In all this, it must be said, the editors and their many contributors succeeded to great admiration. Firstly, in leafing through the volume, the reader cannot help but be struck at the sheer beauty and variety of the maps, graphs, illustrations, and photos in all their remarkable range of size, color, scale, design, and emphasis. It is the rich cartography on which this work is based that stands as its greatest strength, and a special mention should be made of the many student cartographers who made such excellent contributions. Early on, the editors noted that “[t]he Atlas of Yellowstone tells many stories across many different scales… The spatial extent, time period covered, and scale of maps in this atlas are determined by the information necessary to tell a story and by available expertise and geographic data” (8). This was the right choice: virtually every page pair has its own unique map (or very effective sequence of maps) designed specifically to share information on that particular topic. While I cannot say so definitively, it appears that no basemap was repeated among topics, and this variety enhanced the quality of the volume as an aesthetic and communicative work.

The breadth of topics (some one hundred and five in all) made the parks, their surrounding landscape, physical features, and wildlife come to life; a reader cannot leave this atlas without feeling like Yellowstone is now a much more familiar friend.
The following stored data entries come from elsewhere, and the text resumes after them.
16. Inosine hydrolase, EC 3.2.2.1, 3.2.2.2, 3.2.2.8
   H2O + Inosine -> Hypoxanthine + D-Ribose  (cytosol)
   Genes: LAR_RS08815 or lp_2825_missing or LAR_RS00520

17. Purine-nucleoside phosphorylase (Inosine), EC 2.4.2.1, 2.4.2.15
   Inosine + Phosphate <-> Hypoxanthine + Alpha-D-Ribose 1-phosphate  (cytosol)
   Genes: b2407_missing or LAR_RS00580

18. Purine-nucleoside phosphorylase (Adenosine), EC 2.4.2.1
   Adenosine + Phosphate <-> Adenine + Alpha-D-Ribose 1-phosphate  (cytosol)
   Genes: LAR_RS00580

19. adenine phosphoribosyltransferase, EC 2.4.2.7, 2.4.2.8
   Adenine + 5-Phospho-alpha-D-ribose 1-diphosphate -> AMP + Diphosphate  (cytosol)
   Genes: LAR_RS01375 or LAR_RS10150

20. Purine-nucleoside phosphorylase (Guanosine), EC 2.4.2.1, 2.4.2.15
   Guanosine + Phosphate <-> Guanine + Alpha-D-Ribose 1-phosphate  (cytosol)
   Genes: b2407_missing or LAR_RS00580

21. Guanine phosphoribosyltransferase, EC 2.4.2.22, 2.4.2.7, 2.4.2.8
   Guanine + 5-Phospho-alpha-D-ribose 1-diphosphate -> GMP + Diphosphate  (cytosol)
   Genes: (LLMG_RS05050_missing or LAR_RS01375) or (LAR_RS10150 or b0238_missing)

22. Guanylate kinase (GMP:ATP), EC 2.7.4.8
   ATP + GMP <-> ADP + GDP  (cytosol)
   Genes: LAR_RS06335 or LAR_RS08715

23. 5'-nucleotidase (GMP), EC 3.1.3.5
   GMP + H2O -> Guanosine + Phosphate  (cytosol)
   Genes: (b2361_missing or b2744_missing or b3399_missing or LAR_RS02970) or LAR_RS05590

24. Purine-nucleoside phosphorylase (Xanthosine), EC 2.4.2.-, 2.4.2.1
   Phosphate + Xanthosine <-> Alpha-D-Ribose 1-phosphate + Xanthine  (cytosol)
   Genes: LAR_RS00580

25. pyrimidine-nucleoside phosphorylase (uracil), EC 2.4.2.2, 2.4.2.3
   Phosphate + Uridine <-> Alpha-D-Ribose 1-phosphate + Uracil  (cytosol)
   Genes: LAR_RS00575

26. Uracil phosphoribosyltransferase, EC 2.4.2.9
   5-Phospho-alpha-D-ribose 1-diphosphate + Uracil -> Diphosphate + UMP  (cytosol)
   Genes: LAR_RS02440

27. 5'-nucleotidase (UMP), EC 3.1.3.5
   H2O + UMP -> Phosphate + Uridine  (cytosol)
   Genes: (b4374_missing or b2744_missing or LAR_RS02970) or LAR_RS05590

28. Uridine kinase  ATPUridine, EC 2.7.1.213, 2.7.1.48
   ATP + Uridine -> ADP + H+ + UMP  (cytosol)
   Genes: LAR_RS06535

29. UMP kinase, EC 2.7.4.14, 2.7.4.22, 2.7.4.4
   ATP + UMP -> ADP + UDP  (cytosol)
   Genes: LAR_RS04110 or LAR_RS03720

30. Uridine kinase (GTP:Uridine), EC 2.7.1.48
   GTP + Uridine -> GDP + H+ + UMP  (cytosol)
   Genes: LAR_RS06535

31. Xanthine phosphoribosyltransferase, EC 2.4.2.22, 2.4.2.8
   5-Phospho-alpha-D-ribose 1-diphosphate + Xanthine -> Diphosphate + Xanthosine 5'-phosphate  (cytosol)
   Genes: LAR_RS07750

32. 5'-nucleotidase (XMP), EC 3.1.3.5
   H2O + Xanthosine 5'-phosphate -> Phosphate + Xanthosine  (cytosol)
   Genes: LAR_RS05590

33. Xanthosine hydrolase, EC 3.2.2.1
   H2O + Xanthosine -> D-Ribose + Xanthine  (cytosol)
   Genes: LAR_RS08815 or lp_2825_missing or LAR_RS00520

34. Cytidylate kinase (CMP), EC 2.7.4.14, 2.7.4.25
   ATP + CMP <-> ADP + CDP  (cytosol)
   Genes: LAR_RS04110

35. Nucleoside-diphosphate kinase (ATP:CDP), EC 2.7.4.6
   ATP + CDP <-> ADP + CTP  (cytosol)
   Genes: LAR_RS04055 or (LAR_RS01050 or LAR_RS07825)

36. Nucleoside-triphosphatase (CTP), EC 3.6.1.15, 3.6.1.5
   CTP + H2O -> CDP + H+ + Phosphate  (cytosol)
   Genes: LAR_RS06295

37. Ribonucleoside-diphosphate reductase (CDP), EC 1.17.4.1
   CDP + Reduced thioredoxin -> DCDP + H2O + Oxidized thioredoxin  (cytosol)
   Genes: LAR_RS01700 and LAR_RS01695

38. Cytidylate kinase (dCMP), EC 2.7.4.13, 2.7.4.14, 2.7.4.25
   ATP + DCMP <-> ADP + DCDP  (cytosol)
   Genes: LAR_RS04110

39. Nucleoside-diphosphate kinase (ATP:dCDP), EC 2.7.4.6
   ATP + DCDP <-> ADP + DCTP  (cytosol)
   Genes: LAR_RS07825 or LAR_RS01050

40. Ribonucleoside-diphosphate reductase (CDP) (glutaredoxin)
   CDP + Glutaredoxin (reduced) -> DCDP + Glutaredoxin (oxidized) + H2O  (cytosol)
   Genes: (LAR_RS01695 and LAR_RS01700 and b1064_missing) or (b0849_missing and LAR_RS01695 and LAR_RS01700) or (LAR_RS01695 and LAR_RS01700 and b3610_missing) or (LAR_RS01695 and LAR_RS01700 and b1654_missing)

41. Ribonucleoside triphosphate reductase  CTP, EC 1.17.4.2
   CTP + Reduced thioredoxin -> DCTP + H2O + Oxidized thioredoxin  (cytosol)
   Genes: ((LLMG_RS07755_missing or LAR_RS07050) or (LAR_RS09335 or LAR_RS07050)) or (LAR_RS07050 or LAR_RS04890 or LAR_RS09335)

42. Ribonucleoside-triphosphate reductase (CTP) (flavodoxin)
   CTP + 2 Flavodoxin reduced + 2 H+ -> DCTP + 2 Flavodoxin semi oxidized + H2O  (cytosol)
   Genes: (b2895_missing and LAR_RS07050) or (LAR_RS07050 and b3924_missing and b0684_missing and LAR_RS07045) or (LAR_RS07050 and b3924_missing and b2895_missing and LAR_RS07045) or (b0684_missing and LAR_RS07050)

43. Deoxyadenylate kinase, EC 2.7.4.11, 2.7.4.13, 2.7.4.3
   ATP + DAMP <-> ADP + DADP  (cytosol)
   Genes: LAR_RS07825

44. Nucleoside-diphosphate kinase (ATP:dADP), EC 2.7.4.6
   ATP + DADP <-> ADP + DATP  (cytosol)
   Genes: LAR_RS07825 or LAR_RS01050

45. Deoxyguanylate kinase (dGMP:ATP), EC 2.7.4.12, 2.7.4.13, 2.7.4.8
   ATP + DGMP <-> ADP + DGDP  (cytosol)
   Genes: LAR_RS06335

46. Nucleoside-diphosphate kinase (ATP:dGDP), EC 2.7.4.6
   ATP + DGDP <-> ADP + DGTP  (cytosol)
   Genes: LAR_RS07825 or LAR_RS01050

47. Malonic semialdehyde reductase, EC 1.1.1.-, 1.1.1.298
   H+ + Malonate semialdehyde + NADPH -> 3-Hydroxypropanoate + NADP+  (cytosol)
   Genes: b1008_missing or LAR_RS03580

48. Nucleoside-diphosphate kinase (ATP:GDP), EC 2.7.4.6
   ATP + GDP <-> ADP + GTP  (cytosol)
   Genes: LAR_RS04055 or (LAR_RS07825 or LAR_RS01050)

49. Nucleoside-diphosphate kinase (ATP:UDP), EC 2.7.4.6
   ATP + UDP <-> ADP + UTP  (cytosol)
   Genes: LAR_RS07825 or LAR_RS01050

50. Ribonucleoside triphosphate reductase  UTP, EC 1.17.4.2
   Reduced thioredoxin + UTP -> DUTP + H2O + Oxidized thioredoxin  (cytosol)
   Genes: ((LLMG_RS07755_missing or LAR_RS07050) or (LAR_RS09335 or LAR_RS07050)) or (LAR_RS07050 or LAR_RS04890 or LAR_RS09335)

51. DUTP diphosphatase, EC 3.6.1.-, 3.6.1.23, 3.6.1.9
   DUTP + H2O -> DUMP + H+ + Diphosphate  (cytosol)
   Genes: LLMG_RS04195_missing or LAR_RS01585

52. 5'-nucleotidase (dUMP), EC 3.1.3.5, 3.1.3.89
   DUMP + H2O -> Deoxyuridine + Phosphate  (cytosol)
   Genes: LAR_RS05590

53. Deoxyuridine kinase (ATP:Deoxyuridine), EC 2.7.1.145, 2.7.1.21
   ATP + Deoxyuridine -> ADP + DUMP + H+  (cytosol)
   Genes: LAR_RS02415

54. Thymidylate synthase, EC 2.1.1.45
   DUMP + 5,10-Methylenetetrahydrofolate -> 7,8-Dihydrofolate + DTMP  (cytosol)
   Genes: LAR_RS04145

55. DTMP kinase, EC 2.7.4.12, 2.7.4.13, 2.7.4.9
   ATP + DTMP <-> ADP + DTDP  (cytosol)
   Genes: LAR_RS01735

56. Nucleoside-diphosphate kinase (ATP:dTDP), EC 2.7.4.6
   ATP + DTDP <-> ADP + DTTP  (cytosol)
   Genes: LAR_RS07825 or LAR_RS01050

57. 5'-nucleotidase (dTMP), EC 3.1.3.35, 3.1.3.5, 3.1.3.89
   DTMP + H2O -> Phosphate + Thymidine  (cytosol)
   Genes: LAR_RS05590

58. Thymidine kinase (ATP:thymidine), EC 2.7.1.145, 2.7.1.21
   ATP + Thymidine -> ADP + DTMP + H+  (cytosol)
   Genes: LAR_RS02415

59. Uridylate kinase (dUMP), EC 2.7.4.13, 2.7.4.4, 2.7.4.9
   ATP + DUMP -> ADP + DUDP  (cytosol)
   Genes: LAR_RS03720 or LAR_RS04110

60. Nucleoside-diphosphate kinase (ATP:dUDP), EC 2.7.4.6
   ATP + DUDP <-> ADP + DUTP  (cytosol)
   Genes: LAR_RS07825 or LAR_RS01050

61. Ribonucleoside-triphosphate reductase (UTP) (flavodoxin)
   2 Flavodoxin reduced + 2 H+ + UTP -> DUTP + 2 Flavodoxin semi oxidized + H2O  (cytosol)
   Genes: (b0684_missing and LAR_RS07050) or (LAR_RS07050 and b3924_missing and b0684_missing and LAR_RS07045) or (LAR_RS07050 and b3924_missing and b2895_missing and LAR_RS07045) or (b2895_missing and LAR_RS07050)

The atlas makes great use of map series and of small multiples in graphs, for instance in the “Traffic” page pair, which offers many graph comparisons as well as effective use of line widths to illustrate traffic flow (68–69). Similar effective combinations of maps and graphs appear in “City Population” (96–97) and “Religion and Politics” (102–103). The “Migratory Landscape”—a story now made possible by modern GPS tracking—is simply but very effectively told through a series of maps reflecting pronghorn, elk, and mule deer migration patterns in connection with subtly-depicted plant “green up” (the progression of spring and summer plant growth; 202–203). One might think “Park Visitation” would be a fairly static, straightforward story to tell, but it comes dynamically alive with effective use of line and bar graphs and proportional symbol maps (70–71). Scattered throughout the volume are individual maps that are utterly striking for their design—thanks in no small part to the rich, detailed data provided to the cartographers.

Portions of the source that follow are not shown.